Vertaling van "list of medicines authorised in " (Nederlands → Frans) :

The BUM department is legally required to provide support with putting online the list of medicines authorised in Belgium for new medicine MA and of the official information (Summary of Product Characteristics for healthcare professionals and leaflet for the general public).
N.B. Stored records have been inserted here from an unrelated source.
2562. Formation of Sulfochenodeoxycholate
   PAPS + Chenodeoxycholate -> H+ + PAP + sulfochenodeoxycholate  (cytosol)
   Genes: LOC111219889 or LOC111220026 or sult2st3 or ENSSDUG00000013164 or LOC111217366 or LOC111217365 or ENSSDUG00000013871
   Evidence: PMID 19131563, 16949895

2563. Transport of Bile Acid, Sulfochenodeoxycholate, Active Transport
   ATP [cytosol] + H2O [cytosol] + sulfochenodeoxycholate [cytosol] -> ADP [cytosol] + H+ [cytosol] + Pi [cytosol] + sulfochenodeoxycholate [extracellular]
   Genes: LOC111218898 or abcc4 or LOC111222692 or abcg2b
   Evidence: PMID 19498215

2564. HMR_5439
   2 Na+ [extracellular] + sulfochenodeoxycholate [extracellular] -> 2 Na+ [cytosol] + sulfochenodeoxycholate [cytosol]
   Genes: slc10a2 or LOC111225764 or slc10a1
   Evidence: PMID 11076396, 11819755, 17404808, 6384004

2565. ATP-Binding Cassette (ABC) Tcdb:3.A.1.211.1, EC 1.3.1.27
   ATP [cytosol] + H2O [cytosol] + Gm4-Pool [cytosol] -> ADP [cytosol] + H+ [cytosol] + Pi [cytosol] + Gm4-Pool [extracellular]
   Genes: LOC111229245 or LOC111233496
   Evidence: PMID 16858612

2566. Utilized Transport
   gamma-linolenoyl-CoA [cytosol] <-> gamma-linolenoyl-CoA [endoplasmic reticulum]
   Evidence: PMID 10049700, 10574970, 11389679, 11557028, 11564694, 12824232, 12930836, 14574404, 16288981, 911815

2567. Utilized Transport
   dihomo-gamma-linolenoyl-CoA [cytosol] <-> dihomo-gamma-linolenoyl-CoA [endoplasmic reticulum]
   Evidence: PMID 10049700, 10574970, 11389679, 11557028, 11564694, 12824232, 12930836, 14574404, 16288981, 911815

2568. Phosphate Transport In/Out via Na+ Symporter
   1.5 Na+ [extracellular] + Pi [extracellular] <-> 1.5 Na+ [cytosol] + Pi [cytosol]
   Genes: slc20a1b or slc20a1a or slc20a2
   Evidence: PMID 12759754

2569. Transport of Acetylcarnitine from Peroxisomes to Cytosol
   O-acetylcarnitine [peroxisome] <-> O-acetylcarnitine [cytosol]
   Genes: ENSSDUG00000008350

2570. O-Acetylcarnintine Transport into Mitochondria via Diffusion, EC 3.1.3.2
   O-acetylcarnitine [cytosol] <-> O-acetylcarnitine [mitochondria]
   Genes: ENSSDUG00000008350
   Evidence: PMID 14598172, 977593

2571. Transport of O-Acetylcarnitine
   Na+ [cytosol] + O-acetylcarnitine [cytosol] <-> Na+ [extracellular] + O-acetylcarnitine [extracellular]
   Genes: si:dkey-166k12.1 or si:dkey-119m7.4 or LOC111234296 or oatx

2572. Transport of Acetyl Carnitine
   O-acetylcarnitine [extracellular] <-> O-acetylcarnitine [cytosol]

2573. Transport of Dimethylnonanoylcarnitine from Peroxisomes to Cytosol
   4,8-dimethylnonanoylcarnitine [peroxisome] <-> 4,8-dimethylnonanoylcarnitine [cytosol]
   Genes: ENSSDUG00000008350

2574. Transport of Docosapentenoylcoa into Peroxisomes.
   (4Z,7Z,10Z,13Z,16Z)-docosapentaenoyl-CoA [cytosol] + ATP [cytosol] + H2O [cytosol] -> (4Z,7Z,10Z,13Z,16Z)-docosapentaenoyl-CoA [peroxisome] + ADP [cytosol] + H+ [cytosol] + Pi [cytosol]
   Genes: LOC111224814 and abcd1
   Evidence: PMID 18854420

2575. Transport of 13-Docosenoylcoa into Peroxisomes
   ATP [cytosol] + H2O [cytosol] + 13-Docosenoyl Coenzyme A [cytosol] -> ADP [cytosol] + H+ [cytosol] + Pi [cytosol] + 13-Docosenoyl Coenzyme A [peroxisome]
   Genes: LOC111224814 and abcd1
   Evidence: PMID 18854420

2576. Transport of Behenoylcoa into Peroxisomes
   ATP [cytosol] + docosanoyl-CoA [cytosol] + H2O [cytosol] -> ADP [cytosol] + docosanoyl-CoA [peroxisome] + H+ [cytosol] + Pi [cytosol]
   Genes: LOC111224814 and abcd1
   Evidence: PMID 18854420

2577. Transport of Nervonylcoa into Peroxisomes
   (15Z)-tetracosenoyl-CoA [cytosol] + ATP [cytosol] + H2O [cytosol] -> (15Z)-tetracosenoyl-CoA [peroxisome] + ADP [cytosol] + H+ [cytosol] + Pi [cytosol]
   Genes: LOC111224814 and abcd1
   Evidence: PMID 18854420

2578. Transport of Phytanoylcoa from Cytosol to Peroxisomes.
   ATP [cytosol] + H2O [cytosol] + phytanoyl-CoA [cytosol] -> ADP [cytosol] + H+ [cytosol] + phytanoyl-CoA [peroxisome] + Pi [cytosol]
   Genes: abcd3a
   Evidence: PMID 11356164

2579. Transport of Stearidonylcoa into Peroxisomes.
   (6Z,9Z,12Z,15Z)-octadecatetraenoyl-CoA [cytosol] + ATP [cytosol] + H2O [cytosol] -> ADP [cytosol] + H+ [cytosol] + Pi [cytosol] + (6Z,9Z,12Z,15Z)-octadecatetraenoyl-CoA [peroxisome]
   Genes: abcd1

2580. Transport of Alanylalanine by the Apical Pept1 Amino Acid Transporters
   H+ [extracellular] + D-alanyl-D-alanine [extracellular] -> H+ [cytosol] + D-alanyl-D-alanine [cytosol]
   Genes: slc15a1a or slc15a1b
   Evidence: PMID 7858848, 14965252, 14977407, 10330047

2581. Transport of L-Carnosine by the Apical Pept1 Amino Acid Transporters
   H+ [extracellular] + carnosine [extracellular] -> carnosine [cytosol] + H+ [cytosol]
   Genes: slc15a1a or slc15a1b
   Evidence: PMID 7858848, 14965252, 14977407, 10330047

2582. Transport of Carnosine
   carnosine [extracellular] <-> carnosine [cytosol]

2583. Transport of L-Carnosine by Hpt3 Or Hpt4 Peptide Transporter
   carnosine [lysosome] -> carnosine [cytosol]
   Genes: slc15a4
   Evidence: PMID 16289537, 12905028, 17681807

2584. Transport of Glycyl-Glycine by the Apical Pept1 Amino Acid Transporters
   Glycyl-Glycine [extracellular] -> Glycyl-Glycine [cytosol]
   Genes: slc15a1a or slc15a1b
   Evidence: PMID 7858848, 14965252, 14977407, 10330047

2585. Transport of Glycylphenylalanine by the Apical Pept1 Amino Acid Transporters
   H+ [extracellular] + Glycyl-Phenylalanine [extracellular] -> H+ [cytosol] + Glycyl-Phenylalanine [cytosol]
   Genes: slc15a1a or slc15a1b
   Evidence: PMID 7858848, 14965252, 14977407, 10330047

2586. Transport of Glycylsarcosine by the Apical Pept1 Amino Acid Transporters
   H+ [extracellular] + Glycylsarcosine [extracellular] -> H+ [cytosol] + Glycylsarcosine [cytosol]
   Genes: slc15a1a or slc15a1b
   Evidence: PMID 7858848, 14965252, 14977407, 10330047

The list of medicines concerned has been published on the FAMHP website

Compiling a list of medicines that need to be stocked at all times in sufficient quantities for the public in retail pharmacies and hospital pharmacies;

The FAMHP’s Marketing authorisation Department is responsible for evaluating new applications and requests for amendments to existing marketing authorisation (MA) with a view to granting authorisation for marketing a medicine or health product.

The Registration (marketing authorisation) department of the FAMHP is responsible for evaluating new applications and applications for changes to existing marketing authorisations (variations), with a view to grant the authorisation for marketing a medicine or health product.

Borderline products and medicines without a market authorisation The trade in traditional medicines such as TCM (Traditional Chinese Medicines, Ayurveda and others) The theft of medicines and their resale on the black market

It is also essential for rational and safe use of medicines that the information in advertising agrees with the elements approved of when the marketing authorisation (MA) for the medicine was granted. Healthcare professionals when making a therapeutic choice should not be influenced by elements that are not associated with the characteristics of the medicine.

In 1995, the Council was consulted by the Food Inspection of the Ministry of Public Health in connection with a request from the firm that marketed “Red Bull” regarding the modification of the authorised content of an additive that was already on the list of authorised additives, viz. caffeine.
en 1995, le Conseil est consulté par l’Inspection des denrées alimentaires du Ministère de la Santé publique suite à une demande de la firme commercialisant le Red Bull pour envisager la modification de la teneur autorisée d’un additif déjà inscrit sur la liste d’additifs autorisés, en l’occurrence la caféine.

Regulation (EC) No 726/2004 of the European Parliament and of the Council of 31 March 2004 laying down Community procedures for the authorisation and supervision of medicinal products for human and veterinary use and establishing a European Medicines Agency.
Règlement (CE) n o 726/2004 du Parlement européen et du Conseil du 31 mars 2004 établissant des procédures communautaires pour l'autorisation et la surveillance en ce qui concerne les médicaments à usage humain et à usage vétérinaire, et instituant une Agence européenne des médicaments, JO L 136 du 30 avril 2004, pp.0001-0033 ( [http ...]

Voor de producten die niet meer onder octrooi zijn, overweegt men in het EUvoorstel data protection voor nieuwe gegevens bij kinderen over veiligheid, kwaliteit en efficaciteit, te verbinden aan een nieuw type MA, PUMA (Pediatric Use Marketing Authorisation), tegelijk met een programma van financiering voor onderzoek hierin (Medicines Investigation for the Children of Europe, MICE).
Pour les produits qui ne sont plus sous patente, la Commission envisage dans sa proposition de subordonner une protection des nouvelles données pédiatriques en matière de sécurité, de qualité et d’efficacité à un nouveau type de M.A., la PUMA (Pediatric Use Marketing Autorisation), parallèlement à un programme de financement pour la recherche dans ce domaine (Medicines Investigation for the Children of Europe, MICE).